%%

  celsr2 (560426): cadherin EGF LAG seven-pass G-type receptor 2 precursor [K04601]
  ywhag2 (560560): 14-3-3 protein gamma-1 [K16198]
  wwc1 (560785): protein KIBRA [K16685]
  si:dkey-92j12.5 (560912): multiple PDZ domain protein [K06095]
  si:ch1073-396h14.1 (560975): disintegrin and metalloproteinase domain-containing protein 10 [K06704; EC 3.4.24.81]
  561083: gamma-aminobutyric acid receptor subunit rho [K05190]
  nf2a (561184): merlin [K16684]
  pcdh17 (561336): protocadherin 12/17/18, delta 2 [K16499]
  yap1 (561411): transcriptional coactivator YAP1 [K16687]
  tmc5 (561497): transmembrane channel-like protein [K21988]
  gabrz (561738): gamma-aminobutyric acid receptor subunit pi [K05189]
  wnt6b (561831): protein Wnt-6 [K00445]
  nckap1 (561894): nck-associated protein 1 [K05750]
  pcdh18b (562031): protocadherin 12/17/18, delta 2 [K16499]
  zgc:171775 (562552): STKc_p38 domain-containing protein [K04441; EC 2.7.11.24]
  mapk8a (562720): mitogen-activated protein kinase 8 [K04440; EC 2.7.11.24]
  limd1a (562793): LIM domain-containing protein [K16682]
  gabrzb (562831): gamma-aminobutyric acid receptor subunit pi [K05189]
  rac1b (562838): ras-related C3 botulinum toxin substrate 1b [K04392]
  map2k2a (563181): dual specificity mitogen-activated protein kinase kinase 2a [K04369; EC 2.7.12.2]
  wnt7ba (563427): protein Wnt-7b isoform X1 [K00572]
  ikbkb (563560): inhibitor of nuclear factor kappa-B kinase subunit beta [K07209; EC 2.7.11.10]
  scn3b (563935): voltage-gated sodium channel type III beta [K04847]
  cdh8 (564205): cadherin 8, type 2 [K06800]
  ush1c (564412): harmonin [K21877]
  arhgap35b (564565): rho GTPase-activating protein 35 [K05732]
  myo1f (565345): unconventional myosin-If [K10356]
  tjp1b (565459): tight junction protein 1 [K05701]
  lhfpl4b (565558): LHFPL tetraspan subfamily member protein [K23893]
  fat1b (565591): protocadherin Fat 1/3 [K16506]
  ep300b (565612): histone acetyltransferase p300 isoform X1 [K04498; EC 2.3.1.48]
  cdh15 (565617): cadherin 15, M-cadherin [K06809]
  gja1a (565638): gap junction alpha-1 protein [K07372]
  wnt9b (565677): protein Wnt-9b precursor [K01064]
  wnt7aa (565714): wingless-type MMTV integration site family, member 7Aa [K00572]
  nfkb1 (565756): nuclear factor NF-kappa-B p105 subunit isoform X1 [K02580]
  apc2 (565771): adenomatous polyposis coli protein 2 [K02085]
  fzd3a (565921): frizzled-3a precursor [K02329]
  adam10a (566044): disintegrin and metalloproteinase domain-containing protein 10 [K06704; EC 3.4.24.81]
  wtip (566046): LIM domain-containing protein [K16682]
  scn4ba (566069): voltage-gated sodium channel type IV beta [K04848]
  myo1cb (566459): myosin Ic, paralog B [K10356]
  gabrb4 (566514): gamma-aminobutyric acid receptor subunit theta [K05192]
  gabrp (566633): gamma-aminobutyric acid receptor subunit pi [K05189]
  erbin (566811): erbb2-interacting protein [K12796]
  crebbpa (566841): CREB-binding protein isoform X1 [K04498; EC 2.3.1.48]
  scn5lab (566868): voltage-gated sodium channel type V alpha [K04838]
  gabrb3 (566922): gamma-aminobutyric acid receptor subunit beta [K05181]
  lhfpl5b (566999): LHFPL tetraspan subfamily member protein [K23893]
  gabrg3 (567057): gamma-aminobutyric acid receptor subunit gamma [K05186]
  crebbpb (567111): CREB binding protein b [K04498; EC 2.3.1.48]
  tmc1 (567237): transmembrane channel-like protein [K21988]
  scn4bb (567239): voltage-gated sodium channel type IV beta [K04848]
  tmc2b (567304): transmembrane channel-like protein [K21988]
  ctnna2 (567500): catenin alpha [K05691]
  myo1ca (567536): unconventional myosin-Ic isoform 1 [K10356]
  cdh31 (567602): cadherin 1, type 1, E-cadherin [K05689]
  lats2 (567674): serine/threonine-protein kinase LATS1/2 [K08791; EC 2.7.11.1]
  cdh7a (567704): cadherin 7, type 2 [K06799]
  fzd3b (567746): frizzled-3b precursor [K02329]
  fgfr1b (567905): fibroblast growth factor receptor 1b precursor [K04362; EC 2.7.10.1]
  wwtr1 (568008): WW domain-containing transcription regulator protein 1 [K16820]
  pkp2 (568060): plakophilin 2 [K12642]
  wnt7ab (568110): protein Wnt-7a [K00572]
  wnt5a (568191): protein Wnt-5a [K00444]
  pcdh7a (568198): protocadherin delta 1 [K16498]
  si:dkey-222f2.1 (568321): type II keratin, basic [K07605]
  cdh10a (568370): cadherin 10, type 2, T2-cadherin [K06802]
  fat2 (568468): protocadherin Fat 1/3 [K16506]
  cdh12a (568508): cadherin 12, type 2, N-cadherin 2 [K06804]
  lrp5 (568518): low-density lipoprotein receptor-related protein 5 isoform 1 precursor [K03068]
  fat3b (568600): protocadherin Fat 1/3 [K16506]
  pcdh20l (568796): protocadherin delta 1 [K16498]
  gabrr1 (568984): gamma-aminobutyric acid receptor subunit rho [K05190]
  gabrr2b (569032): gamma-aminobutyric acid receptor subunit rho [K05190]
  rerea (569081): arginine-glutamic acid dipeptide repeats protein [K05628]
  fat3a (569256): protocadherin Fat 1/3 [K16506]
  wnt3 (569420): proto-oncogene Wnt-3 precursor [K00312]
  fgfr1bl (569566): fibroblast growth factor receptor 1 [K04362; EC 2.7.10.1]
  mapk10 (569698): mitogen-activated protein kinase 10 isoform 1x [K04440; EC 2.7.11.24]
  dvl1a (569863): segment polarity protein dishevelled homolog DVL-1 isoform X1 [K02353]
  prickle3 (570116): prickle planar cell polarity protein 3 isoform X1 [K04511]
  cdh12b (570372): cadherin 12, type 2, N-cadherin 2 [K06804]
  gabrr3a (570876): gamma-aminobutyric acid receptor subunit rho [K05190]
  tmc2a (571240): transmembrane channel-like protein [K21988]
  gabrd (571422): gamma-aminobutyric acid receptor subunit delta [K05184]
  LOC571431 (571431): epidermal growth factor receptor-like isoform X1 [K04361; EC 2.7.10.1]
  myo1g (571487): unconventional myosin-Ig [K10356]
  ppp1cc (571753): serine/threonine-protein phosphatase PP1-gamma catalytic subunit A [K06269; EC 3.1.3.16]
  cdh26.1 (571792): cadherin 26 [K22658]
  pcdh1b (572016): protocadherin delta 1 [K16498]
  ngs (572199): desmin [K07610]
  pcdh18a (572532): protocadherin 12/17/18, delta 2 [K16499]
  ajuba (572549): LIM domain-containing protein [K16682]
  axin1 (57931): axin-1 [K02157]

%%

- **WHAT YOU WILL DO**
Could you return every record above exactly as written?

- **ANSWER AREA**
  celsr2 (560426): cadherin EGF LAG seven-pass G-type receptor 2 precursor [K04601]
  ywhag2 (560560): 14-3-3 protein gamma-1 [K16198]
  wwc1 (560785): protein KIBRA [K16685]
  si:dkey-92j12.5 (560912): multiple PDZ domain protein [K06095]
  si:ch1073-396h14.1 (560975): disintegrin and metalloproteinase domain-containing protein 10 [K06704; EC 3.4.24.81]
  561083: gamma-aminobutyric acid receptor subunit rho [K05190]
  nf2a (561184): merlin [K16684]
  pcdh17 (561336): protocadherin 12/17/18, delta 2 [K16499]
  yap1 (561411): transcriptional coactivator YAP1 [K16687]
  tmc5 (561497): transmembrane channel-like protein [K21988]
  gabrz (561738): gamma-aminobutyric acid receptor subunit pi [K05189]
  wnt6b (561831): protein Wnt-6 [K00445]
  nckap1 (561894): nck-associated protein 1 [K05750]
  pcdh18b (562031): protocadherin 12/17/18, delta 2 [K16499]
  zgc:171775 (562552): STKc_p38 domain-containing protein [K04441; EC 2.7.11.24]
  mapk8a (562720): mitogen-activated protein kinase 8 [K04440; EC 2.7.11.24]
  limd1a (562793): LIM domain-containing protein [K16682]
  gabrzb (562831): gamma-aminobutyric acid receptor subunit pi [K05189]
  rac1b (562838): ras-related C3 botulinum toxin substrate 1b [K04392]
  map2k2a (563181): dual specificity mitogen-activated protein kinase kinase 2a [K04369; EC 2.7.12.2]
  wnt7ba (563427): protein Wnt-7b isoform X1 [K00572]
  ikbkb (563560): inhibitor of nuclear factor kappa-B kinase subunit beta [K07209; EC 2.7.11.10]
  scn3b (563935): voltage-gated sodium channel type III beta [K04847]
  cdh8 (564205): cadherin 8, type 2 [K06800]
  ush1c (564412): harmonin [K21877]
  arhgap35b (564565): rho GTPase-activating protein 35 [K05732]
  myo1f (565345): unconventional myosin-If [K10356]
  tjp1b (565459): tight junction protein 1 [K05701]
  lhfpl4b (565558): LHFPL tetraspan subfamily member protein [K23893]
  fat1b (565591): protocadherin Fat 1/3 [K16506]
  ep300b (565612): histone acetyltransferase p300 isoform X1 [K04498; EC 2.3.1.48]
  cdh15 (565617): cadherin 15, M-cadherin [K06809]
  gja1a (565638): gap junction alpha-1 protein [K07372]
  wnt9b (565677): protein Wnt-9b precursor [K01064]
  wnt7aa (565714): wingless-type MMTV integration site family, member 7Aa [K00572]
  nfkb1 (565756): nuclear factor NF-kappa-B p105 subunit isoform X1 [K02580]
  apc2 (565771): adenomatous polyposis coli protein 2 [K02085]
  fzd3a (565921): frizzled-3a precursor [K02329]
  adam10a (566044): disintegrin and metalloproteinase domain-containing protein 10 [K06704; EC 3.4.24.81]
  wtip (566046): LIM domain-containing protein [K16682]
  scn4ba (566069): voltage-gated sodium channel type IV beta [K04848]
  myo1cb (566459): myosin Ic, paralog B [K10356]
  gabrb4 (566514): gamma-aminobutyric acid receptor subunit theta [K05192]
  gabrp (566633): gamma-aminobutyric acid receptor subunit pi [K05189]
  erbin (566811): erbb2-interacting protein [K12796]
  crebbpa (566841): CREB-binding protein isoform X1 [K04498; EC 2.3.1.48]
  scn5lab (566868): voltage-gated sodium channel type V alpha [K04838]
  gabrb3 (566922): gamma-aminobutyric acid receptor subunit beta [K05181]
  lhfpl5b (566999): LHFPL tetraspan subfamily member protein [K23893]
  gabrg3 (567057): gamma-aminobutyric acid receptor subunit gamma [K05186]
  crebbpb (567111): CREB binding protein b [K04498; EC 2.3.1.48]
  tmc1 (567237): transmembrane channel-like protein [K21988]
  scn4bb (567239): voltage-gated sodium channel type IV beta [K04848]
  tmc2b (567304): transmembrane channel-like protein [K21988]
  ctnna2 (567500): catenin alpha [K05691]
  myo1ca (567536): unconventional myosin-Ic isoform 1 [K10356]
  cdh31 (567602): cadherin 1, type 1, E-cadherin [K05689]
  lats2 (567674): serine/threonine-protein kinase LATS1/2 [K08791; EC 2.7.11.1]
  cdh7a (567704): cadherin 7, type 2 [K06799]
  fzd3b (567746): frizzled-3b precursor [K02329]
  fgfr1b (567905): fibroblast growth factor receptor 1b precursor [K04362; EC 2.7.10.1]
  wwtr1 (568008): WW domain-containing transcription regulator protein 1 [K16820]
  pkp2 (568060): plakophilin 2 [K12642]
  wnt7ab (568110): protein Wnt-7a [K00572]
  wnt5a (568191): protein Wnt-5a [K00444]
  pcdh7a (568198): protocadherin delta 1 [K16498]
  si:dkey-222f2.1 (568321): type II keratin, basic [K07605]
  cdh10a (568370): cadherin 10, type 2, T2-cadherin [K06802]
  fat2 (568468): protocadherin Fat 1/3 [K16506]
  cdh12a (568508): cadherin 12, type 2, N-cadherin 2 [K06804]
  lrp5 (568518): low-density lipoprotein receptor-related protein 5 isoform 1 precursor [K03068]
  fat3b (568600): protocadherin Fat 1/3 [K16506]
  pcdh20l (568796): protocadherin delta 1 [K16498]
  gabrr1 (568984): gamma-aminobutyric acid receptor subunit rho [K05190]
  gabrr2b (569032): gamma-aminobutyric acid receptor subunit rho [K05190]
  rerea (569081): arginine-glutamic acid dipeptide repeats protein [K05628]
  fat3a (569256): protocadherin Fat 1/3 [K16506]
  wnt3 (569420): proto-oncogene Wnt-3 precursor [K00312]
  fgfr1bl (569566): fibroblast growth factor receptor 1 [K04362; EC 2.7.10.1]
  mapk10 (569698): mitogen-activated protein kinase 10 isoform 1x [K04440; EC 2.7.11.24]
  dvl1a (569863): segment polarity protein dishevelled homolog DVL-1 isoform X1 [K02353]
  prickle3 (570116): prickle planar cell polarity protein 3 isoform X1 [K04511]
  cdh12b (570372): cadherin 12, type 2, N-cadherin 2 [K06804]
  gabrr3a (570876): gamma-aminobutyric acid receptor subunit rho [K05190]
  tmc2a (571240): transmembrane channel-like protein [K21988]
  gabrd (571422): gamma-aminobutyric acid receptor subunit delta [K05184]
  LOC571431 (571431): epidermal growth factor receptor-like isoform X1 [K04361; EC 2.7.10.1]
  myo1g (571487): unconventional myosin-Ig [K10356]
  ppp1cc (571753): serine/threonine-protein phosphatase PP1-gamma catalytic subunit A [K06269; EC 3.1.3.16]
  cdh26.1 (571792): cadherin 26 [K22658]
  pcdh1b (572016): protocadherin delta 1 [K16498]
  ngs (572199): desmin [K07610]
  pcdh18a (572532): protocadherin 12/17/18, delta 2 [K16499]
  ajuba (572549): LIM domain-containing protein [K16682]
  axin1 (57931): axin-1 [K02157]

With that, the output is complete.